Entre HAL-9000 et la chambre 237 : le chapitre 21.


C'est ici que la vision des deux auteurs diffère dans le détail sans différer sur la forme. Ce détail a d'ailleurs permis d'alimenter les nombreuses thèses sur le roman qui ont suivi la sortie du film, situation ironique où l'écrivain s'est retrouvé à assurer le service après-vente d'un phénomène dont il n'a touché que peu de dividendes. Ce détail c'est tout simplement un chapitre du livre qui a été coupé, et pas juste une chapitre anecdotique : le dernier chapitre. En résumé le film se clôt sur l'avant dernier chapitre de l'histoire racontée par Burgess, et ce 21ème et dernier chapitre est effectivement déroutant pour qui a vu (et apprécié) le film. Il s'agit tout simplement d'une sorte d'épilogue où le héros Alex atteint 18 ans (il en a à peu près 14-15 au début) et se trouve trop vieux pour cette vie de débauche recommencée. Il devient adulte nous dit l'auteur.
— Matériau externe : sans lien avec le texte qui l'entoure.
Pathway: Pyruvate metabolism - Paraburkholderia pallida
KEGG pathway ppai00620
Organism: Paraburkholderia pallida (Prokaryotes > Bacteria > Betaproteobacteria > Paraburkholderia)
Class: Metabolism > Carbohydrate metabolism

[Pyruvate oxidation, pyruvate => acetyl-CoA (module M00307, complete in this genome)]
(1) Pyruvate + Thiamin diphosphate => 2-(alpha-Hydroxyethyl)thiamine diphosphate. Pyruvate + Thiamin diphosphate <=> 2-(alpha-Hydroxyethyl)thiamine diphosphate + CO2 (R00014, EC 1.2.4.1). Catalysed by pyruvate dehydrogenase E1 component: mdeB (E1956_15745), aceE (E1956_12140).
(2) 2-(alpha-Hydroxyethyl)thiamine diphosphate + Enzyme N6-(lipoyl)lysine <=> [Dihydrolipoyllysine-residue acetyltransferase] S-acetyldihydrolipoyllysine + Thiamin diphosphate (R03270, EC 1.2.4.1). Catalysed by pyruvate dehydrogenase E1 component: mdeB, aceE.
(3) [Dihydrolipoyllysine-residue acetyltransferase] S-acetyldihydrolipoyllysine <=> Acetyl-CoA + Enzyme N6-(dihydrolipoyl)lysine. Acetyl-CoA + Enzyme N6-(dihydrolipoyl)lysine <=> CoA + [Dihydrolipoyllysine-residue acetyltransferase] S-acetyldihydrolipoyllysine (R02569, EC 2.3.1.12). Catalysed by pyruvate dehydrogenase E2 component (dihydrolipoyllysine-residue acetyltransferase): aceF (E1956_15750), E1956_09990, aceF (E1956_12135).
Alternative to steps 1-3: Pyruvate => Acetyl-CoA. Pyruvate + CoA + NAD+ <=> Acetyl-CoA + CO2 + NADH + H+ (R00209, EC 1.2.1.104). Catalysed by pyruvate dehydrogenase E1 component: mdeB, aceE; dihydrolipoyl dehydrogenase: lpdA (E1956_17485), E1956_31210, lpdA (E1956_09280), lpdA (E1956_12130); pyruvate dehydrogenase E2 component (dihydrolipoyllysine-residue acetyltransferase): aceF, E1956_09990.
(4) Enzyme N6-(dihydrolipoyl)lysine <=> Enzyme N6-(lipoyl)lysine. Enzyme N6-(dihydrolipoyl)lysine + NAD+ <=> Enzyme N6-(lipoyl)lysine + NADH + H+ (R07618, EC 1.8.1.4). Catalysed by dihydrolipoyl dehydrogenase: lpdA, E1956_31210.

[Phosphate acetyltransferase-acetate kinase pathway, acetyl-CoA => acetate (module M00579, complete in this genome)]
(1) Acetyl-CoA <=> Acetyl phosphate. Acetyl-CoA + Orthophosphate <=> CoA + Acetyl phosphate (R00230, EC 2.3.1.8). Catalysed by phosphate acetyltransferase: pta (E1956_27835), E1956_01895.
(2) Acetyl phosphate <=> Acetate. ATP + Acetate <=> ADP + Acetyl phosphate (R00315, EC 2.7.2.1). Catalysed by acetate kinase: E1956_01900.

[CAM (Crassulacean acid metabolism), dark (module M00168, complete in this genome)]
(1) Phosphoenolpyruvate + CO2 => Oxaloacetate. Orthophosphate + Oxaloacetate <=> H2O + Phosphoenolpyruvate + CO2 (R00345, EC 4.1.1.31). Catalysed by phosphoenolpyruvate carboxylase: E1956_14365, E1956_20565.
(2) Oxaloacetate <=> (S)-Malate. (S)-Malate + NAD+ <=> Oxaloacetate + NADH + H+ (R00342, EC 1.1.1.37). Catalysed by malate dehydrogenase: E1956_26535, E1956_42405.

[Further reactions]
(S)-Malate <=> Pyruvate + CO2. (S)-Malate + NADP+ <=> Pyruvate + CO2 + NADPH + H+ (R00216, EC 1.1.1.40). Catalysed by malate dehydrogenase (oxaloacetate-decarboxylating)(NADP+): E1956_16840, E1956_00875, E1956_04025.
Pyruvate <=> Phosphoenolpyruvate. ATP + Pyruvate + H2O <=> AMP + Phosphoenolpyruvate + Orthophosphate (R00199, EC 2.7.9.2). Catalysed by pyruvate, water dikinase: ppsA (E1956_11345).
Phosphoenolpyruvate => Pyruvate. ATP + Pyruvate <=> ADP + Phosphoenolpyruvate (R00200, EC 2.7.1.40). Catalysed by pyruvate kinase: pyk (E1956_37510), pyk (E1956_05895).
Acetyl phosphate => Acetate. Acetyl phosphate + H2O <=> Acetate + Orthophosphate (R00317, EC 3.6.1.7). Catalysed by acylphosphatase: E1956_25025.
Acetate <=> Acetyl-CoA. ATP + Acetate + CoA <=> ADP + Acetyl-CoA + Orthophosphate (R00229, EC 6.2.1.13). Catalysed by acetate---CoA ligase (ADP-forming): E1956_19135.
Acetate <=> Acetyl adenylate. ATP + Acetate <=> Diphosphate + Acetyl adenylate (R00316, EC 6.2.1.1). Catalysed by acetyl-CoA synthetase: acs (E1956_20685), E1956_26320, acs (E1956_32350), E1956_40310.
Acetyl adenylate <=> Acetyl-CoA. Acetyl adenylate + CoA <=> AMP + Acetyl-CoA (R00236, EC 6.2.1.1). Catalysed by acetyl-CoA synthetase: acs, E1956_26320, E1956_40310.
Acetyl-CoA => Acetoacetyl-CoA. 2 Acetyl-CoA <=> CoA + Acetoacetyl-CoA (R00238, EC 2.3.1.9). Catalysed by acetyl-CoA C-acetyltransferase: E1956_16065, E1956_19325, E1956_28560, E1956_29330, E1956_29720, E1956_32160, E1956_33475, E1956_37160, E1956_37190, E1956_38845, E1956_40320, E1956_42900, E1956_43060, E1956_43970, E1956_06970, E1956_08660, E1956_10135, E1956_10435, E1956_10620.
Acetyl-CoA => (S)-Malate. (S)-Malate + CoA <=> Acetyl-CoA + H2O + Glyoxylate (R00472, EC 2.3.3.9). Catalysed by malate synthase: E1956_40560, E1956_11595.
Pyruvate => Oxaloacetate. ATP + Pyruvate + HCO3- <=> ADP + Orthophosphate + Oxaloacetate (R00344, EC 6.4.1.1). Catalysed by pyruvate carboxylase: E1956_21785.
Pyruvate => Acetate. Pyruvate + Ubiquinone + H2O <=> Acetate + Ubiquinol + CO2 (R03145, EC 1.2.5.1). Catalysed by pyruvate dehydrogenase (quinone): E1956_30945, poxB (E1956_32830), poxB (E1956_33855), E1956_33900, poxB (E1956_06605).
Acetate <=> Acetyl-CoA. Succinyl-CoA + Acetate <=> Acetyl-CoA + Succinate (R10343, EC 2.8.3.18). Catalysed by succinyl-CoA:acetate CoA-transferase: E1956_23200, E1956_41735.
Acetyl-CoA => Malonyl-CoA. ATP + Acetyl-CoA + HCO3- <=> ADP + Orthophosphate + Malonyl-CoA (R00742, EC 6.4.1.2). Catalysed by acetyl-CoA carboxylase, biotin carboxylase subunit: E1956_30725, accC (E1956_05340); acetyl-CoA carboxylase carboxyl transferase subunit alpha: E1956_11710; acetyl-CoA carboxylase carboxyl transferase subunit beta: E1956_26695; acetyl-CoA carboxylase biotin carboxyl carrier protein: E1956_05345, E1956_30720.
Acetyl-CoA => alpha-Isopropylmalate. alpha-Isopropylmalate + CoA <=> Acetyl-CoA + 3-Methyl-2-oxobutanoic acid + H2O (R01213, EC 2.3.3.13). Catalysed by 2-isopropylmalate synthase: E1956_13310, leuA (E1956_01400).
Pyruvate <=> (R)-Lactate. (R)-Lactate + Quinone <=> Pyruvate + Hydroquinone (R11591, EC 1.1.5.12). Catalysed by D-lactate dehydrogenase (quinone): E1956_18500.
(R)-Lactate => Pyruvate. (R)-Lactate + 2 Ferricytochrome c <=> Pyruvate + 2 Ferrocytochrome c + 2 H+ (R00197, EC 1.1.2.4). Catalysed by D-lactate dehydrogenase (cytochrome): E1956_30660, E1956_00350.
(R)-Lactate => Pyruvate. (R)-Lactate + Acceptor <=> Pyruvate + Reduced acceptor (R00297, EC 1.1.99.6). Catalysed by D-lactate dehydrogenase: E1956_34870.
(R)-Lactate <=> Pyruvate. (R)-Lactate + NAD+ <=> Pyruvate + NADH + H+ (R00704, EC 1.1.1.28). Catalysed by D-lactate dehydrogenase (quinone): E1956_18500; D-lactate dehydrogenase: E1956_29100.
Phosphoenolpyruvate => Pyruvate. Nucleoside triphosphate + Pyruvate <=> NDP + Phosphoenolpyruvate (R02320, EC 2.7.1.40). Catalysed by pyruvate kinase: pyk.
Oxaloacetate <=> Phosphoenolpyruvate. GTP + Oxaloacetate <=> GDP + Phosphoenolpyruvate + CO2 (R00431, EC 4.1.1.32). Catalysed by phosphoenolpyruvate carboxykinase (GTP): E1956_02645.
Oxaloacetate <=> Phosphoenolpyruvate. ITP + Oxaloacetate <=> IDP + Phosphoenolpyruvate + CO2 (R00726, EC 4.1.1.32). Catalysed by phosphoenolpyruvate carboxykinase (GTP): E1956_02645.
(S)-Malate <=> Fumarate. (S)-Malate <=> Fumarate + H2O (R01082, EC 4.2.1.2). Catalysed by fumarate hydratase, class I: E1956_08465; fumarate hydratase, class II: fumC (E1956_07675).
(S)-Lactate => Pyruvate. (S)-Lactate + 2 Ferricytochrome c <=> Pyruvate + 2 Ferrocytochrome c + 2 H+ (R00196, EC 1.1.2.3). Catalysed by L-lactate dehydrogenase (cytochrome): E1956_36750.
(S)-Lactate => Acetate. (S)-Lactate + Oxygen <=> Acetate + CO2 + H2O (R00319, EC 1.13.12.4). Catalysed by lactate 2-monooxygenase: E1956_34100.
Ethanol <=> Acetaldehyde. Ethanol + NADP+ <=> Acetaldehyde + NADPH + H+ (R00746, EC 1.1.1.2). Catalysed by alcohol dehydrogenase (NADP+): E1956_22900.
Acetaldehyde <=> Acetyl-CoA. Acetaldehyde + CoA + NAD+ <=> Acetyl-CoA + NADH + H+ (R00228, EC 1.2.1.10). Catalysed by acetaldehyde dehydrogenase: E1956_20830, E1956_24325, E1956_27305, E1956_45890; acetaldehyde/propanal dehydrogenase: E1956_37235.
Acetaldehyde <=> Acetate. Acetaldehyde + NAD+ + H2O <=> Acetate + NADH + H+ (R00710, EC 1.2.1.3). Catalysed by aldehyde dehydrogenase (NAD+): E1956_14330, E1956_16095, E1956_24285, E1956_34455, E1956_35970, E1956_40910, E1956_42920, E1956_11100, E1956_16130.
Acetaldehyde <=> Acetate. Acetaldehyde + NADP+ + H2O <=> Acetate + NADPH + H+ (R00711, EC 1.2.1.-). Catalysed by aldehyde dehydrogenase: E1956_17680, E1956_02690.
Ethanol <=> Acetaldehyde. Ethanol + NAD+ <=> Acetaldehyde + NADH + H+ (R00754, EC 1.1.1.1). Catalysed by alcohol dehydrogenase: E1956_16650, E1956_23840, E1956_35750; S-(hydroxymethyl)glutathione dehydrogenase / alcohol dehydrogenase: E1956_30585, E1956_43980; alcohol dehydrogenase, propanol-preferring: adhP (E1956_21395).
(R)-S-Lactoylglutathione => (R)-Lactate. (R)-S-Lactoylglutathione + H2O <=> Glutathione + (R)-Lactate (R01736, EC 3.1.2.6). Catalysed by hydroxyacylglutathione hydrolase: E1956_02175, gloB (E1956_08095).
(R)-Lactaldehyde <=> Methylglyoxal. (R)-Lactaldehyde + NAD+ <=> Methylglyoxal + NADH + H+ (R02527, EC 1.1.1.79). Catalysed by glyoxylate/hydroxypyruvate reductase: E1956_27355, E1956_01910.
Methylglyoxal => Pyruvate. Methylglyoxal + NAD+ + H2O <=> Pyruvate + NADH + H+ (R00203, EC 1.2.1.22). Catalysed by lactaldehyde dehydrogenase / glycolaldehyde dehydrogenase: aldA (E1956_21745).
(S)-Lactaldehyde => (S)-Lactate. (S)-Lactaldehyde + NAD+ + H2O <=> (S)-Lactate + NADH + H+ (R01446, EC 1.2.1.22). Catalysed by lactaldehyde dehydrogenase / glycolaldehyde dehydrogenase: aldA.
(R)-S-Lactoylglutathione <=> Methylglyoxal. (R)-S-Lactoylglutathione <=> Glutathione + Methylglyoxal (R02530, EC 4.4.1.5). Catalysed by lactoylglutathione lyase: E1956_27245, E1956_29745, gloA (E1956_05555).
Ethanol => Acetaldehyde. Ethanol + Ubiquinone <=> Acetaldehyde + Ubiquinol (R09479, EC 1.1.5.5). Catalysed by alcohol dehydrogenase (quinone), cytochrome c subunit: E1956_21595, E1956_22730.

[Other genes on the map]
E1956_26745: D-glycerate dehydrogenase [K00090; EC 1.1.1.79, 1.1.1.81, 1.1.1.215]
E1956_07780: D-glycerate dehydrogenase [K00090; EC 1.1.1.79, 1.1.1.81, 1.1.1.215]
E1956_10895: D-glycerate dehydrogenase [K00090; EC 1.1.1.79, 1.1.1.81, 1.1.1.215]

[Compounds on the map]
Pyruvate; Acetyl-CoA; Acetate; Oxaloacetate; Succinate; Formate; Thiamin diphosphate; Phosphoenolpyruvate; Malonyl-CoA; Acetaldehyde; Fumarate; (S)-Malate; (S)-Lactate; Acetyl phosphate; (R)-Lactate; Acetoacetyl-CoA; (S)-Lactaldehyde; Ethanol; Methylglyoxal; (R)-Lactaldehyde; (R)-2-Hydroxybutane-1,2,4-tricarboxylate; (R)-2-Ethylmalate; alpha-Isopropylmalate; Acetylenedicarboxylate; (R)-S-Lactoylglutathione; 2-Hydroxyethylenedicarboxylate; 2-(alpha-Hydroxyethyl)thiamine diphosphate; Acetyl adenylate; 2-Propylmalate; Enzyme N6-(lipoyl)lysine; Enzyme N6-(dihydrolipoyl)lysine; [Dihydrolipoyllysine-residue acetyltransferase] S-acetyldihydrolipoyllysine

[Modules complete in this genome]
Phosphate acetyltransferase-acetate kinase pathway, acetyl-CoA => acetate (M00579)
CAM (Crassulacean acid metabolism), dark (M00168)
Pyruvate oxidation, pyruvate => acetyl-CoA (M00307)

[Related pathways]
Glycolysis / Gluconeogenesis; Citrate cycle (TCA cycle); Fatty acid biosynthesis; Alanine, aspartate and glutamate metabolism; Glycine, serine and threonine metabolism; Valine, leucine and isoleucine biosynthesis; Lysine biosynthesis; Glyoxylate and dicarboxylate metabolism; Propanoate metabolism; Butanoate metabolism; Nicotinate and nicotinamide metabolism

Si Kubrick n'a pas gardé cette fin « morale » à défaut d'être moralisatrice, c'est tout simplement parce qu'il avait lu l'édition américaine du roman et que Burgess avait accepté que l'éditeur US omette ce dernier chapitre parce qu'il avait besoin de l'avance. Kubrick avoue avoir appris l'existence de la fin originale alors qu'il finissait son adaptation. Pour lui ce chapitre avait l'air d'une concession de l'écrivain à un éditeur soucieux de la bonne morale ! Burgess se justifie2 lors d'une réédition US (1986) reprenant enfin l'intégralité des 21 chapitres originaux. Pour lui le romancier se doit de montrer que les personnages peuvent évoluer, donc ce dernier chapitre est essentiel. Sinon on est dans la fable, l'allégorie. On ne peut s'empêcher de penser que Burgess a effectivement suivi ce principe rapidement en même temps que son plan en 21 chapitres (3 parties de 7 chapitres, 21 symbolisant à cette époque l'entrée dans l'âge adulte) pour écrire une histoire aussi originale en trois semaines. En 1986 Antony Burgess continue de revendiquer la pertinence de sa logique face à l'étouffante popularité du film de Kubrick. Pourtant ses arguments sont alignés avec une force de conviction décroissante. Il décrit la fatalité artistique d'être connu principalement pour ce roman (voire simplement connu grâce au générique du film pour la majorité des spectateurs qui ne lira jamais une ligne de son œuvre), roman mineur pour lui auquel il tient bien moins qu'à d'autres où il sait qu'il a mis plus de travail et où il a eu l'impression d'avoir mis plus de talent.